___ DATA FOR PROCESSING ___

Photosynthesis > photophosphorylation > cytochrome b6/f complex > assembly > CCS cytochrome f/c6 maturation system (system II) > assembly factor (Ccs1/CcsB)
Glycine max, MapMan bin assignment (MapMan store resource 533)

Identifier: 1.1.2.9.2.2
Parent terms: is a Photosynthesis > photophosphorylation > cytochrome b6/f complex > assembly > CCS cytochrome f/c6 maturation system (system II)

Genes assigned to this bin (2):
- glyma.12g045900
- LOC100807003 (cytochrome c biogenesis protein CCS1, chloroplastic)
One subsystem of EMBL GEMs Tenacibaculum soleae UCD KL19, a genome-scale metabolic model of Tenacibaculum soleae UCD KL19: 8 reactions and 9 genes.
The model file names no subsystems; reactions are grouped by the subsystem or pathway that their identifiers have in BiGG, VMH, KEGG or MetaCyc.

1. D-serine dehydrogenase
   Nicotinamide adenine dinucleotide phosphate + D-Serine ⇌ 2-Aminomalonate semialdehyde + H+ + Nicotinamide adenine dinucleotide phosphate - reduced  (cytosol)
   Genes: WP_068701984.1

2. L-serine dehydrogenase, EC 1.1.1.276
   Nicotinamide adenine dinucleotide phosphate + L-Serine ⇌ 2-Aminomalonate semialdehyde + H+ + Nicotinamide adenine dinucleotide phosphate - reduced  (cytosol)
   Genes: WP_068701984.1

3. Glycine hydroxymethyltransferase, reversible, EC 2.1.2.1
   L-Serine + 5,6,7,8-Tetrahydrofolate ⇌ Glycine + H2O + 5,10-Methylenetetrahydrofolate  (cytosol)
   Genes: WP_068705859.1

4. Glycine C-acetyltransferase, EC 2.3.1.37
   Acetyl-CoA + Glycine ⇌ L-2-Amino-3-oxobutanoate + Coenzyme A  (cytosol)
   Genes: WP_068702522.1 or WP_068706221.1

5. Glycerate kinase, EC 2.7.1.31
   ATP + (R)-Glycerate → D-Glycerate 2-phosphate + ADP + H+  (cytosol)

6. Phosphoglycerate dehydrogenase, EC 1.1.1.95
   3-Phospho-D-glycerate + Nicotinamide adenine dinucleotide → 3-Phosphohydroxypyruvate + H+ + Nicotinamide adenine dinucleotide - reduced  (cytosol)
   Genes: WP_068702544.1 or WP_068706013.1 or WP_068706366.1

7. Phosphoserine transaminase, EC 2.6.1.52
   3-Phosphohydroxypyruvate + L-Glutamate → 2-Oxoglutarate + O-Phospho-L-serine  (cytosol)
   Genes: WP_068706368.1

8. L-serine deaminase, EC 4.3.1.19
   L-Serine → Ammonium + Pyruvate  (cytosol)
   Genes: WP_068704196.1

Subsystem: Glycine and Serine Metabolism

___
___ DATA FOR PROCESSING ___

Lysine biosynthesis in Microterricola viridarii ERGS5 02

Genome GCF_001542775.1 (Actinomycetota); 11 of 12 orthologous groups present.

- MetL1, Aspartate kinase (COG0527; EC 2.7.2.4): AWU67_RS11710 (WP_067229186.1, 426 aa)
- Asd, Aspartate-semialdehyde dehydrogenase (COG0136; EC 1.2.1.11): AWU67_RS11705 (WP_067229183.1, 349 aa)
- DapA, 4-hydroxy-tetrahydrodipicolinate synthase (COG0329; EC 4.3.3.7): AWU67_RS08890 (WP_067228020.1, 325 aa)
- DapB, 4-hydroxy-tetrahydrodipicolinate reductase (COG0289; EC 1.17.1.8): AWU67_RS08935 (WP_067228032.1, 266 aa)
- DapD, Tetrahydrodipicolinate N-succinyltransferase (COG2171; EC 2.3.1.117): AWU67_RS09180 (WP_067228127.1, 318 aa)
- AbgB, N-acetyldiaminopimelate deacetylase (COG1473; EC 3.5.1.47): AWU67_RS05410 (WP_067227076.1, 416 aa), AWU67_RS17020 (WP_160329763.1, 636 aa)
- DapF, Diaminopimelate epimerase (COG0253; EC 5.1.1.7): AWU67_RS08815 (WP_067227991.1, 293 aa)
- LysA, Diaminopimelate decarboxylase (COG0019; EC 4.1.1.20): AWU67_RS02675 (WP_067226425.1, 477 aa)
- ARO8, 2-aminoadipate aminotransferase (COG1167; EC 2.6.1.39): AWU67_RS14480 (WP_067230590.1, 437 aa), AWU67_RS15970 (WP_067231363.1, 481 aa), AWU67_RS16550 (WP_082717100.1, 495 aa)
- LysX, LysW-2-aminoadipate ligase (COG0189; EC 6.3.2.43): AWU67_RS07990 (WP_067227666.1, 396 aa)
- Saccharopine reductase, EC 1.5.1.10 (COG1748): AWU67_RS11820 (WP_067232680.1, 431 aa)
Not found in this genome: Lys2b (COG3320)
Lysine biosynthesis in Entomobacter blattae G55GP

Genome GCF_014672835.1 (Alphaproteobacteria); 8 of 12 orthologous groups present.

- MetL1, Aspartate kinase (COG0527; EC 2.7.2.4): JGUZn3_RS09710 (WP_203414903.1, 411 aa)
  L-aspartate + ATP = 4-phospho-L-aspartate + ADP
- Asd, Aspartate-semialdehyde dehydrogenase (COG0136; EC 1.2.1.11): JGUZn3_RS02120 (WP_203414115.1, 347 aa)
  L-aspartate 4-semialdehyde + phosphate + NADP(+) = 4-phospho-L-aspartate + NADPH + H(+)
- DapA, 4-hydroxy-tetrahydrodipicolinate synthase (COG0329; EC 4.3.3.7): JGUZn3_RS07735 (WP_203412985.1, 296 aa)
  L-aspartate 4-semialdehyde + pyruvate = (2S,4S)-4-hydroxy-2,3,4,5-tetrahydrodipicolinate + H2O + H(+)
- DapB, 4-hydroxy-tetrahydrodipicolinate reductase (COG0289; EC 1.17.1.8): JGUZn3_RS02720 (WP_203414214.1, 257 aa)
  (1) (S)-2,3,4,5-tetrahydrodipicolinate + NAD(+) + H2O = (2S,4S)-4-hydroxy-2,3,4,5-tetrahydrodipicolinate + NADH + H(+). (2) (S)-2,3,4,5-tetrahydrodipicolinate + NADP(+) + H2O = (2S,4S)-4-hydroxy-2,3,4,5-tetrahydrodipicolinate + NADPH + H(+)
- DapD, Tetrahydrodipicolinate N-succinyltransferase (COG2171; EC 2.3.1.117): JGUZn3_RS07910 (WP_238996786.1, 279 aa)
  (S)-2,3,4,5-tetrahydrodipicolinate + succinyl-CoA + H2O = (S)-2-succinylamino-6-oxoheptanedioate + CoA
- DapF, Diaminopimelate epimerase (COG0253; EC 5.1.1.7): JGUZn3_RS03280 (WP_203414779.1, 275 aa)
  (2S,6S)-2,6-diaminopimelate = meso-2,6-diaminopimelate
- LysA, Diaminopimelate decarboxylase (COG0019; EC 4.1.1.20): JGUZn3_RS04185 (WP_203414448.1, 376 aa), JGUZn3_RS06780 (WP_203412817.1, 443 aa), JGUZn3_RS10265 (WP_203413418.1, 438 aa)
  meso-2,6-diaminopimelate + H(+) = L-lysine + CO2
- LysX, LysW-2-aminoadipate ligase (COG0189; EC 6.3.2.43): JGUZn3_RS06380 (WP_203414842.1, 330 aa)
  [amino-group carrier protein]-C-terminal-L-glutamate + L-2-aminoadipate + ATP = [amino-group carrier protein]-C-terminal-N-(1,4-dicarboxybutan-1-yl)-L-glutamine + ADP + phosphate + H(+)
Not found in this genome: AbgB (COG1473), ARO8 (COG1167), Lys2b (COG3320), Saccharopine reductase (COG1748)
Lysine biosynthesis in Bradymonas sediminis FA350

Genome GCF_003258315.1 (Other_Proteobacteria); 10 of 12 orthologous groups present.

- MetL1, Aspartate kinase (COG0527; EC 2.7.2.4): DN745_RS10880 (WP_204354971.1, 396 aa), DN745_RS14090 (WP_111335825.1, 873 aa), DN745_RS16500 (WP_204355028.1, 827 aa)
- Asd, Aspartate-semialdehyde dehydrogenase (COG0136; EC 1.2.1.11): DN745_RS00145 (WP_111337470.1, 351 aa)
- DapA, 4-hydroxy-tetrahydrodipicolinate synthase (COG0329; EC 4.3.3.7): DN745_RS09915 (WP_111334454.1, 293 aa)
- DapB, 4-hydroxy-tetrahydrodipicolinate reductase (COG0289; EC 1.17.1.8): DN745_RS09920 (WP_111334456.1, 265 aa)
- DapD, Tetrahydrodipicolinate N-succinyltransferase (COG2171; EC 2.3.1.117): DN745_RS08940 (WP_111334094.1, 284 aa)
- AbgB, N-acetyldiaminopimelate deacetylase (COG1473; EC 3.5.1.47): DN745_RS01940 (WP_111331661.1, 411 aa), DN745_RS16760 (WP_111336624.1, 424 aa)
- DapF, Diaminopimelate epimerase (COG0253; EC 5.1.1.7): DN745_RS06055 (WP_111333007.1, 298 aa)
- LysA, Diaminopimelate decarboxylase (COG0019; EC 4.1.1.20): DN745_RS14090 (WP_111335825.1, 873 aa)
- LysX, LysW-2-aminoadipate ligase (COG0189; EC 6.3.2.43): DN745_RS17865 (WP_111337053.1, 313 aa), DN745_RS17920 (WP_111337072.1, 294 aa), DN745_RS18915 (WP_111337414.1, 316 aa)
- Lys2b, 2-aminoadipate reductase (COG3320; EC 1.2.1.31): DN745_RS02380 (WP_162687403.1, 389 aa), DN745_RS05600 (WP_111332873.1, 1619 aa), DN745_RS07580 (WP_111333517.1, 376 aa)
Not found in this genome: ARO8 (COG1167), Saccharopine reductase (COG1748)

___
___ DATA FOR PROCESSING ___

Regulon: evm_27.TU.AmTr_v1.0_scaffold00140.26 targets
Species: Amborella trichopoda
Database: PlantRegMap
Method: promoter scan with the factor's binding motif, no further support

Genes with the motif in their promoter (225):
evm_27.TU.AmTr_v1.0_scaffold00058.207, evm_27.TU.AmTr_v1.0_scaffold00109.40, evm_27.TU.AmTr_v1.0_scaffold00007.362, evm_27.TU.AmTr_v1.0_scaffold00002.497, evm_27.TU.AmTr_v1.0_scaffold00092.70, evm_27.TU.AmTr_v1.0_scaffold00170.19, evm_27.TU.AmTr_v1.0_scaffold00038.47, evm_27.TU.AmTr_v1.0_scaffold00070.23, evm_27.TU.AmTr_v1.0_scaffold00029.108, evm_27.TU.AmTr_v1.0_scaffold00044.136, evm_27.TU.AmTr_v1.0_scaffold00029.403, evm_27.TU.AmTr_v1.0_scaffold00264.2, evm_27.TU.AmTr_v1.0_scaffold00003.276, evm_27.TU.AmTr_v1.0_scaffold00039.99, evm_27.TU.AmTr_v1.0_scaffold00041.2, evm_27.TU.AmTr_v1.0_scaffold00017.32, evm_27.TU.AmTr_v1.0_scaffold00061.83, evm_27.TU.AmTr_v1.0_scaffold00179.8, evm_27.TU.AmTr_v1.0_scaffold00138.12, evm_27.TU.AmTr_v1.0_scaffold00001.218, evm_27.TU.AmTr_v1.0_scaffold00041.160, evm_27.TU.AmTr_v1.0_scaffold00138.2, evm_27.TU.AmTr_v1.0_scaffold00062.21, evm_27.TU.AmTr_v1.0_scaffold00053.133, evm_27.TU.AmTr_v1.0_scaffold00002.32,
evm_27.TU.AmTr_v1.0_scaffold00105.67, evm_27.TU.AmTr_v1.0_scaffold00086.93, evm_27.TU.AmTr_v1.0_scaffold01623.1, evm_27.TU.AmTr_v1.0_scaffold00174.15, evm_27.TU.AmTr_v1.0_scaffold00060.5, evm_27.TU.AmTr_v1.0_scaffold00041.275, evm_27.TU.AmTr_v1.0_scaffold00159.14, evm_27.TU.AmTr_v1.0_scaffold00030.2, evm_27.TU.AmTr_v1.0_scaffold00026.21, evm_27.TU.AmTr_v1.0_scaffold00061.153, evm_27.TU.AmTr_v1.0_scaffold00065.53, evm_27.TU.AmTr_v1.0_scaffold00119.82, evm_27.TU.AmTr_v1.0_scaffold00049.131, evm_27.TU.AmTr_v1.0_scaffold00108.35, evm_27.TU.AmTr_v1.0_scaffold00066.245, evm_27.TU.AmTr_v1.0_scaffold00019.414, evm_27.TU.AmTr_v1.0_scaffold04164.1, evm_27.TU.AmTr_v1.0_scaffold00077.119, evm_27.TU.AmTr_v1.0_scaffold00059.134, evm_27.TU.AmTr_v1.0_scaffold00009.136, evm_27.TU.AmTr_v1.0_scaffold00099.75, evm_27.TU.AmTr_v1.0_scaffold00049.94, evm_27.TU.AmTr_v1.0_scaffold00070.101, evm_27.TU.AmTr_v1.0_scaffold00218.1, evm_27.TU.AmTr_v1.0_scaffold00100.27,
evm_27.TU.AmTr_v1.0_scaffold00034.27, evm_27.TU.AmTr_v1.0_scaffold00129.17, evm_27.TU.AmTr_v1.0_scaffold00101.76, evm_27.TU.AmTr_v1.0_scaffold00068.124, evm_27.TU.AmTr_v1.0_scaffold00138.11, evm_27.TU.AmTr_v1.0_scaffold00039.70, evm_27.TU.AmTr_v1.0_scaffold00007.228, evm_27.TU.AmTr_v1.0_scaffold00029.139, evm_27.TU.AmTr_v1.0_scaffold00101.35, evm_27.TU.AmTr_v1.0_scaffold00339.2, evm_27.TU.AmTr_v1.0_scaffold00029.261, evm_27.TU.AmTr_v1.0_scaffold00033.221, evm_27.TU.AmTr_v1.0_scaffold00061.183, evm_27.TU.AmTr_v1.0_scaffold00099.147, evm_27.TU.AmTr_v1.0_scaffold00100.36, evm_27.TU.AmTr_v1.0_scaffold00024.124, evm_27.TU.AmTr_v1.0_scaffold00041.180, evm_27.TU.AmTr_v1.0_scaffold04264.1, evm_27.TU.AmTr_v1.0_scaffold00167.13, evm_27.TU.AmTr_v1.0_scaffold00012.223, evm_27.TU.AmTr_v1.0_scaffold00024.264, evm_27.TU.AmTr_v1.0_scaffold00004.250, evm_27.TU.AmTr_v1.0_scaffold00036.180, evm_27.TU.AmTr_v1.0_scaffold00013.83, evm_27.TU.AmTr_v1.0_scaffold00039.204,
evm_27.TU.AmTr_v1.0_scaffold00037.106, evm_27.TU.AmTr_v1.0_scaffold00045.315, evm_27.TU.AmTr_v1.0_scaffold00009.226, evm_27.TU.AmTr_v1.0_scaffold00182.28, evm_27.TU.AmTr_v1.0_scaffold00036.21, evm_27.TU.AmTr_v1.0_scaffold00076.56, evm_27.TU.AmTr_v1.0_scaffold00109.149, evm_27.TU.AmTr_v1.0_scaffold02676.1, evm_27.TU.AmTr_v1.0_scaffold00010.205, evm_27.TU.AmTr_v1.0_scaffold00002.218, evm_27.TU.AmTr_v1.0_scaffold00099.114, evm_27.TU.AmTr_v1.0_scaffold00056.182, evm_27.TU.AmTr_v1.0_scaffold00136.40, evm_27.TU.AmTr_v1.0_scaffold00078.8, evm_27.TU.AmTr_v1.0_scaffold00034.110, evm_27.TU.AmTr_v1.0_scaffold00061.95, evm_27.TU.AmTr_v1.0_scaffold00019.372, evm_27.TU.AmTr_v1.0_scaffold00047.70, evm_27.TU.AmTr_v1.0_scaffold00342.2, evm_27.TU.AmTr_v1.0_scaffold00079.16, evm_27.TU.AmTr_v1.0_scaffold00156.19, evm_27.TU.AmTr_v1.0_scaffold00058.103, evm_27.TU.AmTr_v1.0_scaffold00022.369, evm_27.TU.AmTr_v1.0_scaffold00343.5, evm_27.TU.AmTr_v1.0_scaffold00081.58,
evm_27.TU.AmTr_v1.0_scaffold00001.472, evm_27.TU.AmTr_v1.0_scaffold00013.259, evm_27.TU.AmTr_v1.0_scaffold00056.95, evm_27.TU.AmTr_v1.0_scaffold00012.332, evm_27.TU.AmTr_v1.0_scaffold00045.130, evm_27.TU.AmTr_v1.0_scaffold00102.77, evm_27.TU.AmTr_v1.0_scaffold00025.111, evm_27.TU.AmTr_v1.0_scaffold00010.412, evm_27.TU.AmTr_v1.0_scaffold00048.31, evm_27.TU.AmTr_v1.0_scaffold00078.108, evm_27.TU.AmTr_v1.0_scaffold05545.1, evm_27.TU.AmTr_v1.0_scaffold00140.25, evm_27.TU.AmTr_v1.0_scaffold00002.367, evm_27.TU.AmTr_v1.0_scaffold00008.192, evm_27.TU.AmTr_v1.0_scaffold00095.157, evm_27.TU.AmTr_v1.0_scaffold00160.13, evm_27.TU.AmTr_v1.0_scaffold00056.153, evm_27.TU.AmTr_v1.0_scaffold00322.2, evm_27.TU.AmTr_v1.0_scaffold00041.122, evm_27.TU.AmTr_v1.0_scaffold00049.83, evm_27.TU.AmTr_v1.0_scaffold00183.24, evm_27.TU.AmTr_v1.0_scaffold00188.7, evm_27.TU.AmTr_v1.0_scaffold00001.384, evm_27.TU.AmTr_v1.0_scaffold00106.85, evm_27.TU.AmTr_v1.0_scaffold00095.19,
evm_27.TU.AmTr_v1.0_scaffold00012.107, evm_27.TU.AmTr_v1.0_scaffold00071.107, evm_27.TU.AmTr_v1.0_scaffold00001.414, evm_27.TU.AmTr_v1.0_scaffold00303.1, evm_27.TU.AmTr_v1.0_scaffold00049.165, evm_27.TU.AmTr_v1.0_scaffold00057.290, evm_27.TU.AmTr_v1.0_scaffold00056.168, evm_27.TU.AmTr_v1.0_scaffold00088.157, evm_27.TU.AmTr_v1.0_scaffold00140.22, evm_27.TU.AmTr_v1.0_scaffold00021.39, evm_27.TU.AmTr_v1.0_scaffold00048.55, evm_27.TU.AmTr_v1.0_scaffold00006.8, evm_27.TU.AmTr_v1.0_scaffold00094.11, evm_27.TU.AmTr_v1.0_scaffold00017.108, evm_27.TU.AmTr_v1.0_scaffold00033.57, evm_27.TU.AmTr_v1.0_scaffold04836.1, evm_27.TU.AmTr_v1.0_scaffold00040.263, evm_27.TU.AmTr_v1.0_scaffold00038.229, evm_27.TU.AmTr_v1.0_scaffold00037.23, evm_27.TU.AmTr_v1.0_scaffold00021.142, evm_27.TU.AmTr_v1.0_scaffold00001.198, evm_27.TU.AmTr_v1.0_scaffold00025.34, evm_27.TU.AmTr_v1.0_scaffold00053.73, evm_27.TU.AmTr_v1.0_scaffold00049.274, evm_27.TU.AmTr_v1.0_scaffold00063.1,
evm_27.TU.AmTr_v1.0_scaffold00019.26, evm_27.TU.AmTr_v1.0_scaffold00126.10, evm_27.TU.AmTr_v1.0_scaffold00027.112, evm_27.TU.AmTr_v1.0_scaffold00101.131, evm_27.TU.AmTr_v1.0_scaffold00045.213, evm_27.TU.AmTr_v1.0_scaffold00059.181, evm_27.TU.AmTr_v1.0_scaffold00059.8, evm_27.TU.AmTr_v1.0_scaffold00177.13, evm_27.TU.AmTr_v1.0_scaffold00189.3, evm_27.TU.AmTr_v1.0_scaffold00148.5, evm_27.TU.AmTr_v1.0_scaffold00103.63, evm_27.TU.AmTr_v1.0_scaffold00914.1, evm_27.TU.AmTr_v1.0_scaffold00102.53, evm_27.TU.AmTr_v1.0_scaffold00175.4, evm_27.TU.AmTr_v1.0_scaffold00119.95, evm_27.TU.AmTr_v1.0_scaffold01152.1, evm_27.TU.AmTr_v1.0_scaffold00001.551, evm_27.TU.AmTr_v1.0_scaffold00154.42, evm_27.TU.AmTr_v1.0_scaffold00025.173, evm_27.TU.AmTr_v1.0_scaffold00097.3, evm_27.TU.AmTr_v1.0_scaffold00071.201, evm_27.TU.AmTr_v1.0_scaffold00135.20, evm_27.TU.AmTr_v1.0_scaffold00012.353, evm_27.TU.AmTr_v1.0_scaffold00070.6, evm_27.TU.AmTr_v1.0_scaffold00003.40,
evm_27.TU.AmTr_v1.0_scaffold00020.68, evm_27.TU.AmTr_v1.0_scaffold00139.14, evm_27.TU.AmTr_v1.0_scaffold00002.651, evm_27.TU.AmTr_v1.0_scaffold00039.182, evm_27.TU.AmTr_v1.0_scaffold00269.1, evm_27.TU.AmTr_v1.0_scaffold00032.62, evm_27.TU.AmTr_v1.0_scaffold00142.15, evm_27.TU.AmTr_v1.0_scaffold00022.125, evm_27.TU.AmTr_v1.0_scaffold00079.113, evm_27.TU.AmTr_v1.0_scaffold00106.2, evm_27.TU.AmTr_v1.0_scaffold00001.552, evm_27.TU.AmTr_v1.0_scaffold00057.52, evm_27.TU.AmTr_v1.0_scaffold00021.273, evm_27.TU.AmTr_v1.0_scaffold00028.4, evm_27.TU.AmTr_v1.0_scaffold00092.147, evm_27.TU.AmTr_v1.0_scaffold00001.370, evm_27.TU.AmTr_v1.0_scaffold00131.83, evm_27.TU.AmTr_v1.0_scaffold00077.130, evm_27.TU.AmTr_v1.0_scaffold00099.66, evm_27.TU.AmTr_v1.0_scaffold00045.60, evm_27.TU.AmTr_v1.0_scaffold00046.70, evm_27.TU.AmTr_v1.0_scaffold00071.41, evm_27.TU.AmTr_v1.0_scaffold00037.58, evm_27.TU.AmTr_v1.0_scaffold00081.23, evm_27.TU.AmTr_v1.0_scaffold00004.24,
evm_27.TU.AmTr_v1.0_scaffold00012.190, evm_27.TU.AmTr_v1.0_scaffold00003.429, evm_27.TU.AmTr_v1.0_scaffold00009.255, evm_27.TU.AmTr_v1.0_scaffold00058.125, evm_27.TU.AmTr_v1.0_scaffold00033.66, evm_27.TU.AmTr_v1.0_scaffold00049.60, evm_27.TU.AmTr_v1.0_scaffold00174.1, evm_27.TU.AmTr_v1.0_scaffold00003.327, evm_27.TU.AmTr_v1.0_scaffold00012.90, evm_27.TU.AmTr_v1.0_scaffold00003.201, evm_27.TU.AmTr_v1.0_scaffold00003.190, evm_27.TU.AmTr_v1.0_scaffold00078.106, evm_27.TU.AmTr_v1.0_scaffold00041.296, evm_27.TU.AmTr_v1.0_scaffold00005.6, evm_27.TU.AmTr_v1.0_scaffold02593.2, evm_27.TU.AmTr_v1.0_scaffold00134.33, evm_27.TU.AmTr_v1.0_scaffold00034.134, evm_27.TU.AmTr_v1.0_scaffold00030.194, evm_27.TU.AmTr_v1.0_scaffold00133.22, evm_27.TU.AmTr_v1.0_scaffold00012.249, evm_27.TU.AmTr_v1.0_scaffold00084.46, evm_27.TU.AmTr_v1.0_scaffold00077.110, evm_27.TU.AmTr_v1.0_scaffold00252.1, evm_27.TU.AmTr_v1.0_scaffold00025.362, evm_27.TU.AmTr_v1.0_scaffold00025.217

___

__WORK INSTRUCTIONS__.
Where the listing above reaches the line that contains "Database: PlantRegMap", start retyping, and finish with the line that contains "Genes with the"; reproduce those lines exactly and no others.

__EXPECTED OUTPUT__.
Database: PlantRegMap
Method: promoter scan with the factor's binding motif, no further support

Genes with the motif in their promoter (225):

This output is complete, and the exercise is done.